Task goal:
If a line includes "methoxy", copy it out of the entries.

Source records:
***

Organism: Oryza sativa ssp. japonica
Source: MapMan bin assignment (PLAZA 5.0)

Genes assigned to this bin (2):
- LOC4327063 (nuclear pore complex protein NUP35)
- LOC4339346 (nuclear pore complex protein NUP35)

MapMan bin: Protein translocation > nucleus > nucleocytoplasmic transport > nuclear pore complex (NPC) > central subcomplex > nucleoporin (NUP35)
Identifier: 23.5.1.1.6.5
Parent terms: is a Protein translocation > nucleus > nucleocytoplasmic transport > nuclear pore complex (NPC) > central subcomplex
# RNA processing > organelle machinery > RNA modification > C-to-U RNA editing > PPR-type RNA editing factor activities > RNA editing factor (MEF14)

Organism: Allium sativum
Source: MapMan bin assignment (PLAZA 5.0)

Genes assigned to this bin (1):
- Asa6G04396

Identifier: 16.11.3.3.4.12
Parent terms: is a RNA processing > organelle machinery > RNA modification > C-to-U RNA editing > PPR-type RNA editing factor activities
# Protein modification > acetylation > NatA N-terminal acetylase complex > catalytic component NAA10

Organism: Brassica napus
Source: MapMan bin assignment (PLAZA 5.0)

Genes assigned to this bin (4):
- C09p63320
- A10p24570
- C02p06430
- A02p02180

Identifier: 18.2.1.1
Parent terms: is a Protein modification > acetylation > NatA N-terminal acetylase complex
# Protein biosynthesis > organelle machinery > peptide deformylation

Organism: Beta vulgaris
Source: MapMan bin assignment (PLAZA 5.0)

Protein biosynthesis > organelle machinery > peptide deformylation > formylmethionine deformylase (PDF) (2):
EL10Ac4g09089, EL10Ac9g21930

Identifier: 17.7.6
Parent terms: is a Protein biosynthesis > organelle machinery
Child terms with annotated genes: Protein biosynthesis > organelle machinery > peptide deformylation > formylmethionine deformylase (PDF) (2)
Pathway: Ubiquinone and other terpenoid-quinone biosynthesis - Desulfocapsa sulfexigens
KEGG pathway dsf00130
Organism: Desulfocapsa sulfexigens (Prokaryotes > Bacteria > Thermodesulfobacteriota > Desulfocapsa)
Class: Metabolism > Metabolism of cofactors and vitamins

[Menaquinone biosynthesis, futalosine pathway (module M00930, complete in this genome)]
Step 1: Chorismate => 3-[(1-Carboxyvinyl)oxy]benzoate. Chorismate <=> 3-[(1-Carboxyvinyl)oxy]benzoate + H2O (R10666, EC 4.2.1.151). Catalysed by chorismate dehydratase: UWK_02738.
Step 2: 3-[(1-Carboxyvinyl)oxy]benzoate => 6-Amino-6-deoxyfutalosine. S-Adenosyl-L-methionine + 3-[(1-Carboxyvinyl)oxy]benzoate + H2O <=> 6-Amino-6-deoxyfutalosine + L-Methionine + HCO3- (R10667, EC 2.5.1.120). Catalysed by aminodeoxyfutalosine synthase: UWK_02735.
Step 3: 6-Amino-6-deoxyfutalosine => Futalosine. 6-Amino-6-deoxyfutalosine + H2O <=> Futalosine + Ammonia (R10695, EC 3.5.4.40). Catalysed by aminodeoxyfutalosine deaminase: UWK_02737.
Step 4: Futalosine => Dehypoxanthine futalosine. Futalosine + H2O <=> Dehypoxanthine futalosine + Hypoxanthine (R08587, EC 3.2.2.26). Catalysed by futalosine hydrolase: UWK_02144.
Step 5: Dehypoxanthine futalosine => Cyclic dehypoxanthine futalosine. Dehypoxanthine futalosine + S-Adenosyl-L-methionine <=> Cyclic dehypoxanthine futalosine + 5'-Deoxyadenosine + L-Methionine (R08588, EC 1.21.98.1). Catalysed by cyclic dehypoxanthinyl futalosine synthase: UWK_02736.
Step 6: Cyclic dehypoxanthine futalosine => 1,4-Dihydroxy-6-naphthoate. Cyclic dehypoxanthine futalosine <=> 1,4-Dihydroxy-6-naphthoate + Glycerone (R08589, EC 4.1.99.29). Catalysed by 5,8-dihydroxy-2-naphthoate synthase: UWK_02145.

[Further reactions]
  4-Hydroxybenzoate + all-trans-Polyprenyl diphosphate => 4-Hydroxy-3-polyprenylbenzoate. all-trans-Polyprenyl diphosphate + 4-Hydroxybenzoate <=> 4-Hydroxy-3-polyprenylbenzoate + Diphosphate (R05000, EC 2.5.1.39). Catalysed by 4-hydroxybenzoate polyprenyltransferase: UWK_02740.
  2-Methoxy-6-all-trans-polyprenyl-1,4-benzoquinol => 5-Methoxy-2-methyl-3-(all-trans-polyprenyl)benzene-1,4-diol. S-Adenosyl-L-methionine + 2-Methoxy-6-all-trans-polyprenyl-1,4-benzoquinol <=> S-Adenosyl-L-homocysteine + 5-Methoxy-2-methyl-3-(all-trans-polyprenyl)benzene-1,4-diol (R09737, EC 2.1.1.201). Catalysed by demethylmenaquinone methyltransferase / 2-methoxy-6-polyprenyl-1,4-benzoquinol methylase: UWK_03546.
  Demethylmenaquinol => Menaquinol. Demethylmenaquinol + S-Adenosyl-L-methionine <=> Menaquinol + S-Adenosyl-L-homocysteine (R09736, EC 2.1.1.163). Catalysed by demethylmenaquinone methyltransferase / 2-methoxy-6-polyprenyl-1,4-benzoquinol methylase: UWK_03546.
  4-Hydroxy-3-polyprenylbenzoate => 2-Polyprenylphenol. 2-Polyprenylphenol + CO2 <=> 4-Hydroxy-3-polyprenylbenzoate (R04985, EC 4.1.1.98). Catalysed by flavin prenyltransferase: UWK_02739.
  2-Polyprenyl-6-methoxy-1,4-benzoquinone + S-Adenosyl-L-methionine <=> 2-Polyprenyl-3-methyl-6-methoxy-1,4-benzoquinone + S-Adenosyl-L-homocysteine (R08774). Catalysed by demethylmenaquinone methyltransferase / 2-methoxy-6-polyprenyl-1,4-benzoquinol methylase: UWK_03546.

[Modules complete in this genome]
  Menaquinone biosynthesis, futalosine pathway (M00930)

***

Result of the exercise:
  2-Methoxy-6-all-trans-polyprenyl-1,4-benzoquinol => 5-Methoxy-2-methyl-3-(all-trans-polyprenyl)benzene-1,4-diol. S-Adenosyl-L-methionine + 2-Methoxy-6-all-trans-polyprenyl-1,4-benzoquinol <=> S-Adenosyl-L-homocysteine + 5-Methoxy-2-methyl-3-(all-trans-polyprenyl)benzene-1,4-diol (R09737, EC 2.1.1.201). Catalysed by demethylmenaquinone methyltransferase / 2-methoxy-6-polyprenyl-1,4-benzoquinol methylase: UWK_03546.
  Demethylmenaquinol => Menaquinol. Demethylmenaquinol + S-Adenosyl-L-methionine <=> Menaquinol + S-Adenosyl-L-homocysteine (R09736, EC 2.1.1.163). Catalysed by demethylmenaquinone methyltransferase / 2-methoxy-6-polyprenyl-1,4-benzoquinol methylase: UWK_03546.
  2-Polyprenyl-6-methoxy-1,4-benzoquinone + S-Adenosyl-L-methionine <=> 2-Polyprenyl-3-methyl-6-methoxy-1,4-benzoquinone + S-Adenosyl-L-homocysteine (R08774). Catalysed by demethylmenaquinone methyltransferase / 2-methoxy-6-polyprenyl-1,4-benzoquinol methylase: UWK_03546.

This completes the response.